**EXTRACTED ENTRIES**
A KEGG organism pathway
Organism: Salmonella enterica subsp. enterica serovar Typhimurium ST4/74 (Prokaryotes > Bacteria > Enterobacteria > Salmonella)

[Reaction sequence 1]
(1) Nitrate => Nitrite. Nitrite + Acceptor + H2O <=> Nitrate + Reduced acceptor (R00798, EC 1.7.99.-). Catalysed by nitrate reductase / nitrite oxidoreductase, alpha subunit: narZ (STM474_1590), narG (STM474_1781); nitrate reductase / nitrite oxidoreductase, beta subunit: narY (STM474_1591), narH (STM474_1780); nitrate reductase gamma subunit: narV (STM474_1593), narI (STM474_1778); nitrate reductase (cytochrome): napA (STM474_2355); nitrate reductase (cytochrome), electron transfer subunit: napB (STM474_2352). Alternatively: Nitrate + Hydroquinone <=> Nitrite + Quinone + H2O (R09497, EC 1.7.5.1). Catalysed by nitrate reductase / nitrite oxidoreductase, alpha subunit: narZ, narG; nitrate reductase / nitrite oxidoreductase, beta subunit: narY, narH; nitrate reductase gamma subunit: narV, narI. Alternatively: 2 Ferrocytochrome + Nitrate <=> 2 Ferricytochrome + Nitrite + H2O (R03071, EC 1.9.6.1). Catalysed by nitrate reductase (cytochrome): napA.
(2) Nitrite => Ammonia. Ammonia + 3 NAD+ + 2 H2O <=> Nitrite + 3 NADH + 3 H+ (R00787, EC 1.7.1.15). Catalysed by nitrite reductase (NADH) large subunit: nirB (STM474_3641); nitrite reductase (NADH) small subunit: nirD (STM474_3642). Alternatively: Ammonia + 2 H2O + 6 Ferricytochrome c <=> Nitrite + 6 Ferrocytochrome c + 6 H+ (R05712, EC 1.7.2.2). Catalysed by nitrite reductase (cytochrome c-552): nrfA (STM474_4473).

Name of this pathway: Nitrogen cycle - Salmonella enterica subsp. enterica serovar Typhimurium ST4/74
KEGG pathway seb01310
Class: Pathway map

[Modules complete in this genome]
  Dissimilatory nitrate reduction, nitrate => ammonia (M00530)
Quinolinic acid and its derivatives|YgfZ|Cobalt-zinc-cadmium resistance|NAD and NADP cofactor biosynthesis global|NAD regulation
1. quinolinate synthase, EC 2.5.1.72
   H+ + 2 H2O + Phosphate + Quinolinate → Iminoaspartate + Glycerone-phosphate  (cytoplasm)
   Genes: kb|g.236047.CDS.1255

Peptidoglycan Biosynthesis|Type IV pilus|Peptidoglycan Biosynthesis 2
1. Peptidoglycan subunit synthesis
   Peptidoglycan polymer (n-1 subunits) + Undecaprenyl-diphospho-N-acetylmuramoyl--N-acetylglucosamine-L-ala-D-glu-meso-2-6-diaminopimeloyl-D-ala-D-ala ⇌ Bactoprenyl diphosphate + Peptidoglycan polymer (n subunits)  (cytoplasm)
   Genes: kb|g.236047.CDS.1355

YgfZ|De Novo Purine Biosynthesis
1. 2-(Formamido)-N1-(5-phosphoribosyl)acetamidine cyclo-ligase, EC 6.3.3.1
   ATP + 5'-Phosphoribosylformylglycinamidine ⇌ ADP + H+ + Phosphate + AIR  (cytoplasm)
   Genes: kb|g.236047.CDS.1210
2. 5-Phosphoribosylamine:pyrophosphate phosphoribosyltransferase, EC 2.4.2.14
   L-Glutamate + PPi + 5-Phosphoribosylamine → H2O + PRPP + L-Glutamine  (cytoplasm)
   Genes: kb|g.236047.CDS.1211

Inorganic Sulfur Assimilation|Cysteine Biosynthesis
1. Sulfate-ABC transport, EC 3.6.3.25
   ATP [cytoplasm] + H2O [cytoplasm] + Sulfate [extracellular] → ADP [cytoplasm] + H+ [cytoplasm] + Phosphate [cytoplasm] + Sulfate [cytoplasm]
   Genes: unknown gene and kb|g.236047.CDS.1198 and unknown genes
2. Thiosulfate-ABC transport, EC 3.6.3.25, 7.3.2.d
   ATP [cytoplasm] + H2O [cytoplasm] + H2S2O3 [extracellular] → ADP [cytoplasm] + H+ [cytoplasm] + H2S2O3 [cytoplasm] + Phosphate [cytoplasm]
   Genes: kb|g.236047.CDS.1198

Inositol catabolism|Isobutyryl-CoA to Propionyl-CoA Module|Branched chain amino acid degradation regulons|Valine degradation
1. 2-Methyl-3-oxopropanoate:NAD+ oxidoreductase (CoA-propanoylating), EC 1.2.1.27
   CoA + NAD + 3-Oxo-2-methylpropanoate ⇌ NADH + CO2 + Propionyl-CoA  (cytoplasm)
   Genes: kb|g.236047.CDS.1093

Calvin-Benson cycle|Pentose phosphate pathway
1. Sedoheptulose-7-phosphate:D-glyceraldehyde-3-phosphate, EC 2.2.1.1
   Glyceraldehyde3-phosphate + Sedoheptulose7-phosphate ⇌ D-Xylulose5-phosphate + ribose-5-phosphate  (cytoplasm)
   Genes: kb|g.236047.CDS.314 or kb|g.236047.CDS.964
2. D-Fructose 6-phosphate:D-glyceraldehyde-3-phosphate glycolaldehyde, EC 2.2.1.1
   Glyceraldehyde3-phosphate + D-fructose-6-phosphate ⇌ D-Xylulose5-phosphate + D-Erythrose4-phosphate  (cytoplasm)
   Genes: kb|g.236047.CDS.314 or kb|g.236047.CDS.964

Peptidoglycan Biosynthesis|Poly-gamma-glutamate biosynthesis|Peptidoglycan Biosynthesis 2|Glutamine, Glutamate, Aspartate and Asparagine Biosynthesis
1. L-Glutamate racemase, EC 5.1.1.3
   L-Glutamate ⇌ D-Glutamate  (cytoplasm)
   Genes: kb|g.236047.CDS.762

Fermentations: Lactate|Pentose phosphate pathway|Sugar utilization in Thermotoga|Formaldehyde assimilation: Ribulose monophosphate pathway|Glycolysis and Gluconeogenesis|Entner-Doudoroff Pathway
1. D-Glucose-6-phosphate:NADP+ 1-oxoreductase, EC 1.1.1.49
   NADP + D-glucose-6-phosphate ⇌ H+ + NADPH + 6-phospho-D-glucono-1-5-lactone  (cytoplasm)
   Genes: kb|g.236047.CDS.648
2. beta-D-Glucose-6-phosphate:NADP+ 1-oxoreductase, EC 1.1.1.49
   NADP + beta-D-Glucose 6-phosphate ⇌ H+ + NADPH + 6-phospho-D-glucono-1-5-lactone  (cytoplasm)
   Genes: kb|g.236047.CDS.648

Purine conversions|Menaquinone Biosynthesis via Futalosine
1. Deoxyadenosine aminohydrolase, EC 3.5.4.4
   H+ + H2O + Deoxyadenosine → NH3 + Deoxyinosine  (cytoplasm)
   Genes: kb|g.236047.CDS.566
2. Adenosine aminohydrolase, EC 3.5.4.4
   H+ + H2O + Adenosine → NH3 + Inosine  (cytoplasm)
   Genes: kb|g.236047.CDS.566

NAD and NADP cofactor biosynthesis global
1. NAD kinase (dTTP), EC 2.7.1.23
   NAD + TTP ⇌ NADP + dTDP  (cytoplasm)
   Genes: kb|g.236047.CDS.72
2. ATP:NAD+ 2'-phosphotransferase, EC 2.7.1.23
   ATP + NAD ⇌ ADP + NADP  (cytoplasm)
   Genes: kb|g.236047.CDS.72

Glycine and Serine Utilization|Glycine cleavage system|Photorespiration (oxidative C2 cycle)
1. dihydrolipoylprotein:NAD+ oxidoreductase, EC 1.8.1.4
   NAD + Dihydrolipolprotein ⇌ H+ + NADH + Lipoylprotein  (cytoplasm)
   Genes: (kb|g.236047.CDS.85 and unknown genes or (kb|g.236047.CDS.85 and kb|g.236047.CDS.90)
2. glycine:lipoylprotein oxidoreductase (decarboxylating and, EC 1.4.4.2
   Glycine + H+ + Lipoylprotein → CO2 + S-Aminomethyldihydrolipoylprotein  (cytoplasm)
   Genes: kb|g.236047.CDS.90

De Novo Pyrimidine Synthesis
1. Carbamoyl-phosphate:L-aspartate carbamoyltransferase, EC 2.1.3.2
   L-Aspartate + Carbamoylphosphate → 2 H+ + Phosphate + N-Carbamoyl-L-aspartate  (cytoplasm)
   Genes: kb|g.236047.CDS.133
2. Orotidine-5'-phosphate carboxy-lyase, EC 4.1.1.23
   H+ + Orotidylic acid → CO2 + UMP  (cytoplasm)
   Genes: kb|g.236047.CDS.127

YgfZ|Histidine Biosynthesis|Zinc regulated enzymes
1. Phosphoribosyl-ATP pyrophosphohydrolase, EC 3.6.1.31
   H2O + Phosphoribosyl-ATP → PPi + Phosphoribosyl-AMP  (cytoplasm)
   Genes: kb|g.236047.CDS.115 and unknown gene
2. 1-(5-phospho-D-ribosyl)-AMP 1,6-hydrolase, EC 3.5.4.19
   H2O + Phosphoribosyl-AMP ⇌ phosphoribosylformiminoaicar-phosphate  (cytoplasm)
   Genes: kb|g.236047.CDS.115 and unknown gene

L-rhamnose utilization
1. (S)-lactaldehyde:NAD+ oxidoreductase, EC 1.2.1.21, 1.2.1.22
   NAD + H2O + L-Lactaldehyde ⇌ 2 H+ + NADH + L-Lactate  (cytoplasm)
   Genes: kb|g.236047.CDS.444

Alanine biosynthesis|YgfZ|tRNA modification Bacteria|mcm5s2U biosynthesis in tRNA|Flavohaemoglobin|mnm5U34 biosynthesis bacteria|Fe-cluster assembly|tRNA modification yeast cytoplasmic|tRNA modification Archaea
1. thiazole phosphate synthesis
   ATP + L-Cysteine + 1-deoxy-D-xylulose5-phosphate + L-Tyrosine → H2O + L-Alanine + CO2 + PPi + 4-Hydroxy-benzylalcohol + AMP + 4-Methyl-5--2-phosphoethyl-thiazole  (cytoplasm)
   Genes: kb|g.236047.CDS.899 and unknown gene and kb|g.236047.CDS.1328 and unknown genes

Histidine Biosynthesis|Tryptophan synthesis
1. N-(5'-Phospho-D-ribosylformimino)-5-amino-1-, EC 5.3.1.16
   phosphoribosylformiminoaicar-phosphate ⇌ phosphoribulosylformimino-AICAR-phosphate  (cytoplasm)
   Genes: kb|g.236047.CDS.456

Arginine Biosynthesis extended
1. N2-Acetyl-L-ornithine:2-oxoglutarate aminotransferase, EC 2.6.1.11
   2-Oxoglutarate + N-Acetylornithine ⇌ L-Glutamate + 2-Acetamido-5-oxopentanoate  (cytoplasm)
   Genes: kb|g.236047.CDS.529

Hyperosmotic potassium uptake|Potassium homeostasis
1. potassium transport out via proton antiport, EC 2.A.37.-.-
   H+ [extracellular] + K+ [cytoplasm] ⇌ H+ [cytoplasm] + K+ [extracellular]
   Genes: kb|g.236047.CDS.1159 or kb|g.236047.CDS.1160

YgfZ|NAD and NADP cofactor biosynthesis global|NAD regulation
1. L-Aspartic acid:oxygen oxidoreductase (deaminating), EC 1.4.3.2, 1.4.3.16
   H2O + O2 + L-Aspartate → Oxaloacetate + NH3 + H2O2  (cytoplasm)
   Genes: kb|g.236047.CDS.1139
2. L-aspartate oxidase, EC 1.4.3.16
   O2 + L-Aspartate → H+ + Iminoaspartate + H2O2  (cytoplasm)
   Genes: kb|g.236047.CDS.1139

Creatine and Creatinine Degradation|pyrimidine conversions
1. Cytosine aminohydrolase, EC 3.5.4.1
   H+ + H2O + Cytosine → NH3 + Uracil  (cytoplasm)
   Genes: kb|g.236047.CDS.1107
2. 5-Methylcytosine aminohydrolase, EC 3.5.4.1
   H+ + H2O + 5-Methylcytosine → NH3 + Thymine  (cytoplasm)
   Genes: kb|g.236047.CDS.1107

**WHAT YOU HAVE TO DO**
Output only the lines from the top of the entries through the one holding "[Reaction sequence 1]", copied exactly.

**TASK RESPONSE**
A KEGG organism pathway
Organism: Salmonella enterica subsp. enterica serovar Typhimurium ST4/74 (Prokaryotes > Bacteria > Enterobacteria > Salmonella)

[Reaction sequence 1]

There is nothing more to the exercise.